O epíteto de “Laranja Mecânica”, tal como a obra-prima de Stanley Kubrick, é hoje mais catalogável na prateleira dos clássicos do que propriamente numa corrente de modernismo. O presente da seleção holandesa é amargo e de (re)montagem, longe da doce reminiscência das gerações de Cruijff, van Basten ou dos próprios vice-campeões do Mundo de 2010.
Prova maior do momento de convulsão desta Holanda é a ausência do próximo Campeonato do Mundo, que se segue à presença falhada no último Europeu, em França. Dois apuramentos fracassados de forma consecutiva é caso único para os holandeses no século XXI, que desde a viragem do milénio só tinham ficado de fora do Mundial da Coreia do Sul e do Japão, em 2002.
Um contrassenso. Olhar para a atual existência da seleção holandesa é perceber que a realidade é uma espécie de “Scarface”, em contraponto com o passado elegante e marcante que moldou o pensamento futebolístico moderno. É certo que a vitrina dos títulos está longe de ter o brilho de outras nações; a conquista do Europeu de 1988, na Alemanha, solo do histórico rival e vizinho, continua a ser a única, mas nem só de troféus se construiu o mito.
Se Marco van Basten era o máximo pontífice dessa seleção galardoada, recuar aos anos 70 é ir à génese desse mesmo mito, personificado num nome: Johan Cruijff. O «maestro» da versão original da “Laranja Mecânica” esteve perto da glória suprema em 1974, mas seria derrotado na final pela Alemanha (1x2); quatro anos depois, já sem Cruijff, em 1978, a Holanda voltou a tombar no jogo decisivo, diante da Argentina (1x3).
Ficou, contudo, o perfume e o legado que o próprio Cruijff transportou consigo para o banco e para o jogo, sobretudo do FC Barcelona, influenciando significativamente o ADN dos catalães e, com ele, um estilo que ainda hoje é admirado e seguido, especialmente por um dos pupilos do holandês: Pep Guardiola.

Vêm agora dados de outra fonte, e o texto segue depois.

rubber biosynthesis
1. Farnesyl diphosphate:Isopentenyl diphosphate farnesyl cistransferase (rxn03843_c), EC 2.5.1.-
   Isopentenyldiphosphate + Farnesyldiphosphate -> PPi + H+ + trans,trans,cis-Geranylgeranyl diphosphate  (cytosol)
   Genes: 1033837_._3_._peg_._672

Nitrogen metabolism
1. nitrite:NADP+ oxidoreductase (rxn00572_c), EC 1.7.1.2, 1.7.1.3
   H2O + NADP + Nitrite <-> NADPH + H+ + Nitrate  (cytosol)
   Genes: 1033837_._3_._peg_._1825

sophoraflavanone G biosynthesis
1. dimethylallyl-diphosphate:leachianone-G 2''-dimethylallyltransferase (rxn14090_c), EC 2.5.1.71
   DMAPP + Leachianone G <-> PPi + H+ + Sophoraflavanone G  (cytosol)
   Genes: 1033837_._3_._peg_._491

glycerol degradation V
1. Phosphoenolpyruvate:glycerone phosphotransferase (rxn00745_c), EC 2.7.1.121
   Phosphoenolpyruvate + Glycerone <-> Pyruvate + Glycerone-phosphate  (cytosol)
   Genes: (1033837_._3_._peg_._2404 or 1033837_._3_._peg_._374) or (1033837_._3_._peg_._2404 or 1033837_._3_._peg_._374) or (1033837_._3_._peg_._2403 or 1033837_._3_._peg_._373) or (1033837_._3_._peg_._2402 or 1033837_._3_._peg_._372)

heterolactic fermentation
1. rxn11040 (rxn11040_c), EC 1.1.1.343, 1.1.1.44
   NAD + 6-Phospho-D-gluconate <-> NADH + CO2 + D-Ribulose5-phosphate  (cytosol)
   Genes: 1033837_._3_._peg_._1887

Tryptophan metabolism
1. rxn03366 (rxn03366_c), EC 1.2.1.-
   H2O + NADP + 5-(2'-Formylethyl)-4,6-dihydroxypicolinate <-> NADPH + 2 H+ + 5-(2'-Carboxyethyl)-4,6-dihydroxypicolinate  (cytosol)
   Genes: 1033837_._3_._peg_._1094
2. rxn03365 (rxn03365_c), EC 1.2.1.-
   H2O + NAD + 5-(2'-Formylethyl)-4,6-dihydroxypicolinate <-> NADH + 2 H+ + 5-(2'-Carboxyethyl)-4,6-dihydroxypicolinate  (cytosol)
   Genes: 1033837_._3_._peg_._1094

ATP biosynthesis
1. F(1)-ATPase (rxn10042_c), EC 3.6.3.14, 7.1.2.2
   ADP [cytosol] + Phosphate [cytosol] + 4 H+ [extracellular] <-> H2O [cytosol] + ATP [cytosol] + 3 H+ [cytosol]
   Genes: 1033837_._3_._peg_._1206 and 1033837_._3_._peg_._1207 and 1033837_._3_._peg_._1208 and 1033837_._3_._peg_._1209 and 1033837_._3_._peg_._1210

D-Alanine metabolism
1. alanine racemase (rxn00283_c), EC 5.1.1.1
   L-Alanine <-> D-Alanine  (cytosol)
   Genes: 1033837_._3_._peg_._2343 or 1033837_._3_._peg_._1745
2. D-AlanineD-Alanine ligase (ADP-forming) (rxn00851_c), EC 6.3.2.4
   ATP + 2 D-Alanine -> ADP + Phosphate + H+ + Ala-Ala  (cytosol)

Citrate cycle (TCA cycle)
1. (S)-malate hydro-lyase (fumarate-forming) (rxn00799_c), EC 4.2.1.2
   L-Malate <-> H2O + Fumarate  (cytosol)
   Genes: 1033837_._3_._peg_._1046

Lipopolysaccharide biosynthesis
1. CTP:3-deoxy-D-manno-octulosonate cytidylyltransferase (rxn02405_c), EC 2.7.7.38
   CTP + KDO -> PPi + H+ + CMP-KDO  (cytosol)
   Genes: 1033837_._3_._peg_._673

superpathway of methylglyoxal degradation
1. D-lactate dehydrogenase (rxn08783_c), EC 1.1.-.-, 1.1.2.4, 1.1.5.-
   D-Lactate + Ubiquinone-8 -> Pyruvate + Ubiquinol-8  (cytosol)
   Genes: 1033837_._3_._peg_._2065

aerobic respiration I (cytochrome c)
1. dihydronicotinamide adenine dinucleotide-coenzyme Q reductase (rxn08975_c), EC 1.6.5.2, 1.6.5.3, 1.6.5.9
   NADH + H+ + Ubiquinone-8 -> NAD + Ubiquinol-8  (cytosol)
   Genes: 1033837_._3_._peg_._361

dibenzothiophene desulfurization
1. 2'-hydroxybiphenyl-2-sulfinate sulfohydrolase (rxn05060_c), EC 3.13.1.3
   H2O + 2'-Hydroxybiphenyl-2-sulfinate <-> Sulfite + 2-Biphenylol  (cytosol)
   Genes: 1033837_._3_._peg_._1798 or 1033837_._3_._peg_._1799

lactose degradation II
1. 3-Ketolactose galactohydrolase (rxn03273_c), EC 3.2.1.23
   H2O + 3-Ketolactose <-> beta-D-Glucose + 3-Keto-beta-D-galactose  (cytosol)
   Genes: 1033837_._3_._peg_._510

Carotenoid biosynthesis
1. violaxanthin-neoxanthin isomerase (epoxide-opening) (rxn04757_c), EC 5.3.99.9
   Violaxanthin <-> Neoxanthin  (cytosol)
   Genes: 1033837_._3_._peg_._2268 or 1033837_._3_._peg_._228
2. violaxanthin-neoxanthin isomerase (epoxide-opening) (rxn04760_c), EC 5.3.99.9
   9'-cis-Neoxanthin <-> 9-cis-Violaxanthin  (cytosol)
   Genes: 1033837_._3_._peg_._2268 or 1033837_._3_._peg_._228

Cyanoamino acid metabolism
1. (Z)-phenylacetaldehyde-oxime hydro-lyase (rxn07454_c), EC 4.99.1.7
   (Z)-Phenylacetaldehyde oxime <-> H2O + Benzyl cyanide  (cytosol)
   Genes: 1033837_._3_._peg_._2343

Metabolism of xenobiotics by cytochrome P450
1. Trichloroethanol:NAD+ oxidoreductase (rxn04908_c), EC 1.1.1.1
   NADH + H+ + Chloral hydrate <-> H2O + NAD + Trichloroethanol  (cytosol)
   Genes: 1033837_._3_._peg_._1084 or 1033837_._3_._peg_._1558 or 1033837_._3_._peg_._915 or 1033837_._3_._peg_._916

Glycerolipid metabolism
1. ATP:glycerol 3-phosphotransferase (rxn00615_c), EC 2.7.1.30
   ATP + Glycerol <-> ADP + H+ + Glycerol-3-phosphate  (cytosol)
   Genes: 1033837_._3_._peg_._1803
2. Glycerol:NAD+ oxidoreductase (rxn00763_c), EC 1.1.1.-, 1.1.1.1, 1.1.1.21
   NAD + Glycerol <-> NADH + H+ + D-Glyceraldehyde  (cytosol)
   Genes: 1033837_._3_._peg_._1084 or 1033837_._3_._peg_._1558 or 1033837_._3_._peg_._915 or 1033837_._3_._peg_._916

Ascorbate and aldarate metabolism
1. rxn07493 (rxn07493_c), EC 2.7.7.-, 2.7.7.69
   Phosphate + H+ + GDP-L-galactose <-> GDP + L-Galactose 1-phosphate  (cytosol)
   Genes: 1033837_._3_._peg_._982

Glycosphingolipid biosynthesis - ganglio series
1. CMP-N-acetylneuraminate:alpha-N-acetylneuraminyl-2,3-beta-D-galactoside alpha-2,8-N-acetylneuraminyltransferase (rxn06735_c), EC 2.4.99.8
   CMP-N-acetylneuraminate + GM3 <-> CMP + H+ + GD3  (cytosol)
   Genes: 1033837_._3_._peg_._613
2. D-Galactosyl-N-acetyl-D-galactosaminyl-(N-acetylneuraminyl)-D- galactosyl-D-glucosylceramide galactohydrolase (rxn11612_c), EC 3.2.1.23
   H2O + GM1 <-> Galactose + GM2  (cytosol)
   Genes: 1033837_._3_._peg_._510

Benzoate degradation
1. 4-Carboxymuconolactone carboxy-lyase (rxn02483_c), EC 4.1.1.44
   H+ + 4-Carboxymuconolactone -> CO2 + 3-oxoadipate-enol-lactone  (cytosol)
   Genes: 1033837_._3_._peg_._912
2. 4-hydroxybenzoate,NADH:oxygen oxidoreductase (1-hydroxylating, decarboxylating) (rxn00961_c), EC 1.14.13.64
   H2O + NAD + CO2 + Quinol -> NADH + O2 + 2 H+ + 4-Hydroxybenzoate  (cytosol)

L-methionine salvage from L-homocysteine
1. S-methylmethionine homocysteine transmethylase (rxn08703_c), EC 2.1.1.10
   Homocysteine + S-Methyl-L-methionine <-> 2 L-Methionine + H+  (cytosol)
   Genes: 1033837_._3_._peg_._953

vicianin bioactivation
1. rxn02604 (rxn02604_c), EC 3.2.1.119
   Mandelonitrile + Vicianose <-> H2O + (R)-Vicianin  (cytosol)
   Genes: 1033837_._3_._peg_._1628 or 1033837_._3_._peg_._1629

L-lysine biosynthesis V
1. rxn04658 (rxn04658_c), EC 1.2.1.-
   NADPH + H+ + N2-Acetyl-L-aminoadipyl-delta-phosphate -> NADP + Phosphate + N2-Acetyl-L-aminoadipate semialdehyde  (cytosol)
   Genes: 1033837_._3_._peg_._1094

Drug metabolism - other enzymes
1. 5-fluorouridine monophosphate:diphosphate phospho-alpha-D-ribosyl-transferase (rxn11759_c), EC 2.4.2.10
   PRPP + 5-FU <-> PPi + 5-Fluorouridine monophosphate  (cytosol)
   Genes: 1033837_._3_._peg_._1964
2. 5'-deoxy-5-fluorocytidine aminohydrolase (rxn11749_c), EC 3.5.4.5
   H2O + H+ + 5'-Deoxy-5-fluorocytidine <-> NH3 + Doxifluridine  (cytosol)
   Genes: 1033837_._3_._peg_._610

C5-Branched dibasic acid metabolism
1. methyloxaloacetate carboxy-lyase (2-oxobutanoate-forming) (rxn00736_c), EC 4.1.1.3
   CO2 + 2-Oxobutyrate <-> H+ + Methyloxaloacetate  (cytosol)
   Genes: 1033837_._3_._peg_._751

Depois dos vice-títulos mundiais na década de 70, a Holanda voltou a estar perto do sonho em 2010, na África do Sul, mas o derradeiro jogo voltaria a ser madrasto e a Espanha sagrar-se-ia campeã do Mundo (1x0). No que toca a Europeus, e à exceção do título de 1988, os holandeses marcaram presença em três meias-finais (1992, 2000 e 2004), falhando sempre a passagem à final.
As histórias das seleções de Portugal e da Holanda escreveram-se algumas vezes em paralelo, quase sempre com final feliz para os lusitanos. Das sete vezes em que foram colocados frente-a-frente em jogos «a doer», a seleção portuguesa perdeu apenas uma vez (1982, por 1x0), contabilizando cinco vitórias e um empate.

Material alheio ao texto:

## Further reactions
* Links 2-Oxoglutarate + L-Phenylalanine and L-Glutamate + Phenylpyruvate. L-Phenylalanine + 2-Oxoglutarate <=> Phenylpyruvate + L-Glutamate (R00694, EC 2.6.1.1). Catalysed by aspartate aminotransferase: B005_2677, B005_3498.
* Links 2-Oxoglutarate + L-Tyrosine and L-Glutamate + 3-(4-Hydroxyphenyl)pyruvate. L-Tyrosine + 2-Oxoglutarate <=> 3-(4-Hydroxyphenyl)pyruvate + L-Glutamate (R00734, EC 2.6.1.1). Catalysed by aspartate aminotransferase: B005_2677, B005_3498.
* 2-Oxoglutarate => Succinyl-CoA. 2 Reduced ferredoxin + Succinyl-CoA + CO2 + 2 H+ <=> 2 Oxidized ferredoxin + 2-Oxoglutarate + CoA (R01197, EC 1.2.7.11, 1.2.7.3). Catalysed by 2-oxoglutarate/2-oxoacid ferredoxin oxidoreductase subunit alpha: B005_2653; 2-oxoglutarate/2-oxoacid ferredoxin oxidoreductase subunit beta: B005_2652.
* 2-Oxoglutarate => Succinyl-CoA. 2-Oxoglutarate + CoA + NAD+ <=> Succinyl-CoA + CO2 + NADH + H+ (R08549, EC 1.2.1.105). Catalysed by dihydrolipoyl dehydrogenase: B005_0129, B005_1773; multifunctional 2-oxoglutarate metabolism enzyme: sucA (B005_0846).
* 2-Oxoadipate => Glutaryl-CoA. 2-Oxoadipate + CoA + NAD+ <=> Glutaryl-CoA + CO2 + NADH + H+ (R01933, EC 1.2.1.-). Catalysed by dihydrolipoyl dehydrogenase: B005_0129, B005_1773.
* 2-Oxoadipate <=> L-2-Aminoadipate. L-2-Aminoadipate + 2-Oxoglutarate <=> 2-Oxoadipate + L-Glutamate (R01939, EC 2.6.1.39). Catalysed by 2-aminoadipate transaminase: B005_4588.
* Pyruvate => Acetyl-CoA. Pyruvate + CoA + NAD+ <=> Acetyl-CoA + CO2 + NADH + H+ (R00209, EC 1.2.1.104). Catalysed by pyruvate dehydrogenase E1 component subunit alpha: B005_2063; pyruvate dehydrogenase E1 component subunit beta: B005_2062; dihydrolipoyl dehydrogenase: B005_0129, B005_1773; pyruvate dehydrogenase E2 component (dihydrolipoyllysine-residue acetyltransferase): B005_0130, B005_0131, B005_2061.
* Pyruvate => Acetyl-CoA. 2 Reduced ferredoxin + Acetyl-CoA + CO2 + 2 H+ <=> 2 Oxidized ferredoxin + Pyruvate + CoA (R01196, EC 1.2.7.11). Catalysed by 2-oxoglutarate/2-oxoacid ferredoxin oxidoreductase subunit alpha: B005_2653; 2-oxoglutarate/2-oxoacid ferredoxin oxidoreductase subunit beta: B005_2652.
* 3-Methyl-2-oxobutanoic acid => 2-Methylpropanoyl-CoA. 3-Methyl-2-oxobutanoic acid + CoA + NAD+ <=> 2-Methylpropanoyl-CoA + CO2 + NADH + H+ (R01210, EC 1.2.1.25). Catalysed by 2-oxoisovalerate dehydrogenase E1 component subunit alpha: B005_0199, B005_1703, B005_1943; 2-oxoisovalerate dehydrogenase E1 component subunit beta: B005_0198, B005_1702, B005_1942; dihydrolipoyl dehydrogenase: B005_0129, B005_1773; 2-oxoisovalerate dehydrogenase E2 component (dihydrolipoyl transacylase): B005_1701, B005_1941.
* 2-Oxobutanoate <=> (S)-2-Aminobutanoate. (S)-2-Aminobutanoate + 2-Oxoglutarate <=> 2-Oxobutanoate + L-Glutamate (R10991, EC 2.6.1.42). Catalysed by branched-chain amino acid aminotransferase: B005_0231, ilvE.
* (S)-3-Methyl-2-oxopentanoic acid => (S)-2-Methylbutanoyl-CoA. (S)-3-Methyl-2-oxopentanoic acid + CoA + NAD+ <=> (S)-2-Methylbutanoyl-CoA + CO2 + NADH + H+ (R03171, EC 1.2.1.25). Catalysed by 2-oxoisovalerate dehydrogenase E1 component subunit alpha: B005_0199, B005_1703, B005_1943; 2-oxoisovalerate dehydrogenase E1 component subunit beta: B005_0198, B005_1702, B005_1942; dihydrolipoyl dehydrogenase: B005_0129, B005_1773; 2-oxoisovalerate dehydrogenase E2 component (dihydrolipoyl transacylase): B005_1701, B005_1941.
* Oxaloacetate <=> L-Aspartate. L-Aspartate + 2-Oxoglutarate <=> Oxaloacetate + L-Glutamate (R00355, EC 2.6.1.1). Catalysed by aspartate aminotransferase: B005_2677, B005_3498.
* alpha-Isopropylmalate => (2R,3S)-3-Isopropylmalate. (2R,3S)-3-Isopropylmalate <=> alpha-Isopropylmalate (R10170, EC 4.2.1.33). Catalysed by 3-isopropylmalate/(R)-2-methylmalate dehydratase large subunit: leuC; 3-isopropylmalate/(R)-2-methylmalate dehydratase small subunit: leuD.
* (2R,3S)-3-Isopropylmalate => 4-Methyl-2-oxopentanoate. (2R,3S)-3-Isopropylmalate + NAD+ <=> 4-Methyl-2-oxopentanoate + CO2 + NADH + H+ (R10052, EC 1.1.1.85). Catalysed by 3-isopropylmalate dehydrogenase: leuB.
* 4-Methyl-2-oxopentanoate <=> L-Leucine. L-Leucine + 2-Oxoglutarate <=> 4-Methyl-2-oxopentanoate + L-Glutamate (R01090, EC 2.6.1.42). Catalysed by branched-chain amino acid aminotransferase: B005_0231, ilvE.
* 4-Methyl-2-oxopentanoate => 3-Methylbutanoyl-CoA. 4-Methyl-2-oxopentanoate + CoA + NAD+ <=> 3-Methylbutanoyl-CoA + CO2 + NADH + H+ (R01651, EC 1.2.1.25). Catalysed by 2-oxoisovalerate dehydrogenase E1 component subunit alpha: B005_0199, B005_1703, B005_1943; 2-oxoisovalerate dehydrogenase E1 component subunit beta: B005_0198, B005_1702, B005_1942; dihydrolipoyl dehydrogenase: B005_0129, B005_1773; 2-oxoisovalerate dehydrogenase E2 component (dihydrolipoyl transacylase): B005_1701, B005_1941.
* L-Alanine <=> Pyruvate. L-Alanine + Glyoxylate <=> Pyruvate + Glycine (R00369, EC 2.6.1.44, 2.6.1.-). Catalysed by alanine-glyoxylate transaminase / serine-glyoxylate transaminase / serine-pyruvate transaminase: B005_5124; 2-aminoadipate transaminase: B005_4588.
* 2-(2'-Methylthio)ethylmalic acid <=> 3-(2'-Methylthio)ethylmalic acid (R08620, EC 4.2.1.170). Catalysed by 3-isopropylmalate/(R)-2-methylmalate dehydratase large subunit: leuC.
* Links 2-Oxo-5-methylthiopentanoic acid and Homomethionine. 2-Oxo-5-methylthiopentanoic acid + L-Amino acid <=> Homomethionine + 2-Oxo acid (R08622, EC 2.6.1.-). Catalysed by branched-chain amino acid aminotransferase: B005_0231, ilvE.
* 2-(3'-Methylthio)propylmalic acid <=> 3-(3'-Methylthio)propylmalic acid (R08624, EC 4.2.1.170). Catalysed by 3-isopropylmalate/(R)-2-methylmalate dehydratase large subunit: leuC.
* Links 2-Oxo-6-methylthiohexanoic acid and Dihomomethionine. 2-Oxo-6-methylthiohexanoic acid + L-Amino acid <=> Dihomomethionine + 2-Oxo acid (R08626, EC 2.6.1.-). Catalysed by branched-chain amino acid aminotransferase: B005_0231, ilvE.
* 2-(4'-Methylthio)butylmalic acid <=> 3-(4'-Methylthio)butylmalic acid (R08628, EC 4.2.1.170). Catalysed by 3-isopropylmalate/(R)-2-methylmalate dehydratase large subunit: leuC.
* 2-(5'-Methylthio)pentylmalic acid <=> 3-(5'-Methylthio)pentylmalic acid (R08634, EC 4.2.1.170). Catalysed by 3-isopropylmalate/(R)-2-methylmalate dehydratase large subunit: leuC.
* 2-(6'-Methylthio)hexylmalic acid <=> 3-(6'-Methylthio)hexylmalic acid (R08641, EC 4.2.1.170). Catalysed by 3-isopropylmalate/(R)-2-methylmalate dehydratase large subunit: leuC.
* 2-(7'-Methylthio)heptylmalic acid <=> 3-(7'-Methylthio)heptylmalic acid (R08645, EC 4.2.1.170). Catalysed by 3-isopropylmalate/(R)-2-methylmalate dehydratase large subunit: leuC.

## Modules complete in this genome
* Valine/isoleucine biosynthesis, pyruvate => valine / 2-oxobutanoate => isoleucine (M00019)
* Ornithine biosynthesis, glutamate => ornithine (M00028)
* Ectoine biosynthesis, aspartate => ectoine (M00033)
* Citrate cycle, first carbon oxidation, oxaloacetate => 2-oxoglutarate (M00010)
* Citrate cycle, second carbon oxidation, 2-oxoglutarate => oxaloacetate (M00011)
* Leucine biosynthesis, 2-oxoisovalerate => 2-oxoisocaproate (M00432)
* Pyruvate oxidation, pyruvate => acetyl-CoA (M00307)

Em fases finais de grandes competições foram três os duelos: o primeiro, em 2004, no Europeu português, foi resolvido com golos de Cristiano Ronaldo e Maniche em Alvalade, e nem o autogolo de Jorge Andrade tirou a final a Portugal. Dois anos mais tarde, no Mundial da Alemanha, Maniche voltaria a ser decisivo ao apontar o golo no triunfo luso por 1x0, nos oitavos-de-final, naquela que ficou conhecida como a «Batalha de Nuremberga».

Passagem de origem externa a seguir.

Desulfitobacterium_0 (cgj-tang/MAMBO_MCMC_run): Glycerolipid metabolism
Organism: an organism or community that the file does not name
3 reactions and 8 genes.
The model file names no subsystems; reactions are grouped by the subsystem or pathway that their identifiers have in BiGG, VMH, KEGG or MetaCyc.

1. ATP:glycerol 3-phosphotransferase, EC 2.7.1.30
   ATP + Glycerol ⇌ ADP + H+ + Glycerol-3-phosphate  (cytosol_0)
   Genes: fig|138119__SBML_DOT)SBML_DOT__peg.5373

2. Glycerol:NAD+ oxidoreductase, EC 1.1.1.-, 1.1.1.1, 1.1.1.21
   NAD + Glycerol ⇌ NADH + H+ + D-Glyceraldehyde  (cytosol_0)
   Genes: (fig|138119__SBML_DOT)SBML_DOT__peg.703) or (fig|138119__SBML_DOT)SBML_DOT__peg.3084) or (fig|138119__SBML_DOT)SBML_DOT__peg.1228) or (fig|138119__SBML_DOT)SBML_DOT__peg.636)

3. D-Glyceraldehyde:NAD+ oxidoreductase, EC 1.2.1.3
   H2O + NAD + D-Glyceraldehyde → NADH + 2 H+ + Glycerate  (cytosol_0)
   Genes: (fig|138119__SBML_DOT)SBML_DOT__peg.281) or (fig|138119__SBML_DOT)SBML_DOT__peg.1229)

Genes: fig|138119__SBML_DOT, SBML_DOT__peg.5373, SBML_DOT__peg.703, SBML_DOT__peg.3084, SBML_DOT__peg.1228, SBML_DOT__peg.636, SBML_DOT__peg.281, SBML_DOT__peg.1229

O último duelo oficial entre Portugal e Holanda deu-se em 2012, na Ucrânia, na derradeira jornada da fase de grupos do Europeu. A seleção comandada por Paulo Bento entrava em campo com três pontos e a precisar da vitória para ter garantias de apuramento.
Rafael van der Vaart até adiantou os holandeses no marcador, mas a aura e o talento de Cristiano Ronaldo acabariam por se evidenciar. Resultado: dois golos do capitão e vitória de Portugal por 2x1, estampando novo selo de superioridade portuguesa nos duelos entre as duas nações.